▶ [WORK ITEM] Return each line of the listing that contains the string "Species".

*** RECORDS SUPPLIED

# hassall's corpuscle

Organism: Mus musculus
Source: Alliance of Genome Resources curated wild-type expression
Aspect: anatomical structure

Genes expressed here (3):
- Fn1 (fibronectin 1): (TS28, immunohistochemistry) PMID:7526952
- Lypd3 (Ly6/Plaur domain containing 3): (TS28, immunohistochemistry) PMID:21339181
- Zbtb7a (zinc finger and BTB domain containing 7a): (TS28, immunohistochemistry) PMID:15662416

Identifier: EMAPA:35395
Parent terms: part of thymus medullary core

******
*** RECORDS SUPPLIED

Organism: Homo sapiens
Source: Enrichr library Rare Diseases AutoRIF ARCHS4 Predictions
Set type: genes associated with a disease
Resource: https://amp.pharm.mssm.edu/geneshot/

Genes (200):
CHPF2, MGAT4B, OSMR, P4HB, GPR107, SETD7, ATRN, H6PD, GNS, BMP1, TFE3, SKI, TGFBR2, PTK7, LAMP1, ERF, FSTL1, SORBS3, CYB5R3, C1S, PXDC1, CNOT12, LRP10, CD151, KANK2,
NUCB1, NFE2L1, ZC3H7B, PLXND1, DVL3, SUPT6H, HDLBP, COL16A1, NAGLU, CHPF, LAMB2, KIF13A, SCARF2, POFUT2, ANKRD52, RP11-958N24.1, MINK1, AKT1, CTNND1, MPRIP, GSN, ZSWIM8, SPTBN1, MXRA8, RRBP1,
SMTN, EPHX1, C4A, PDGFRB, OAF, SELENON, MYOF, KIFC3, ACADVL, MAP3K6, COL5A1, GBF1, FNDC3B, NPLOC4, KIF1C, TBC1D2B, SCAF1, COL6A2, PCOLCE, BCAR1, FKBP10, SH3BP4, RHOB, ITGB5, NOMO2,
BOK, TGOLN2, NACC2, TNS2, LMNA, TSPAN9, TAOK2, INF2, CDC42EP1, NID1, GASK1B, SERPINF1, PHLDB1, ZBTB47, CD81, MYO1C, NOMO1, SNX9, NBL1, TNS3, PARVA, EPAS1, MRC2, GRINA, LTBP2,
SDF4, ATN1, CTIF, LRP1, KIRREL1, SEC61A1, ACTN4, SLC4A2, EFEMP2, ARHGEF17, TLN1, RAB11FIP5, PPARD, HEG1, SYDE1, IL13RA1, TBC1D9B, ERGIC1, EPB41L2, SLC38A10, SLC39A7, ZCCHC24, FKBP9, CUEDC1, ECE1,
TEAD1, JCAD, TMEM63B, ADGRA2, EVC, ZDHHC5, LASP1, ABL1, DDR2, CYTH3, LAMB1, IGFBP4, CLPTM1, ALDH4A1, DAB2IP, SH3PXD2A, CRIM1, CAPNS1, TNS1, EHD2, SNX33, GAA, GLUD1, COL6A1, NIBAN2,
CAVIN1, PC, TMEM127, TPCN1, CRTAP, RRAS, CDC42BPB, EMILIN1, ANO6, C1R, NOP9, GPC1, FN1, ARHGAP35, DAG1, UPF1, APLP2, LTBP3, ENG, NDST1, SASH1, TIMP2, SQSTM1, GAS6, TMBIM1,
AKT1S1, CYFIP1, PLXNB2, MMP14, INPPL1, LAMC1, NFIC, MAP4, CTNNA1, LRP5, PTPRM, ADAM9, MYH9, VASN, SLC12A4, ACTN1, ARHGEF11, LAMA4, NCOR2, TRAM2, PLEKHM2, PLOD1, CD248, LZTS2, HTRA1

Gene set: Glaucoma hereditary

******
*** RECORDS SUPPLIED

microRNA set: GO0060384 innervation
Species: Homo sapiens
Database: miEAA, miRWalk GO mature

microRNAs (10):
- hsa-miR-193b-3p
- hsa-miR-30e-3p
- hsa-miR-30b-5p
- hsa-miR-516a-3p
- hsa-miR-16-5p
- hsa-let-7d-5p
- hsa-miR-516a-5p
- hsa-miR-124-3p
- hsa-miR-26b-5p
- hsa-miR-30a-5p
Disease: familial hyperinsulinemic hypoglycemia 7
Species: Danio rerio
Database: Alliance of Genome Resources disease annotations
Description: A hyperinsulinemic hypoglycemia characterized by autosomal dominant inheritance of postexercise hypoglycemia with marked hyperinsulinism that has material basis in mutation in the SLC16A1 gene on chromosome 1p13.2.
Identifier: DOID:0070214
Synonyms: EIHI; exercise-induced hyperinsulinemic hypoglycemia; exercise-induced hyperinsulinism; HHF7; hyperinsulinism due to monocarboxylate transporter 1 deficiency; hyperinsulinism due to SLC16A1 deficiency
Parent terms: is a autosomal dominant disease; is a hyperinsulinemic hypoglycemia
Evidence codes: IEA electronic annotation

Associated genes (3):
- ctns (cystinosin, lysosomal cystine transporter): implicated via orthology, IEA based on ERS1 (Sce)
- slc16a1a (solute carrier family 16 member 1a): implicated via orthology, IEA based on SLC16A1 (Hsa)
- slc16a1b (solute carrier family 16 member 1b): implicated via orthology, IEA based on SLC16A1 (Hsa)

******

▶ [REPLY]
Species: Homo sapiens
Species: Danio rerio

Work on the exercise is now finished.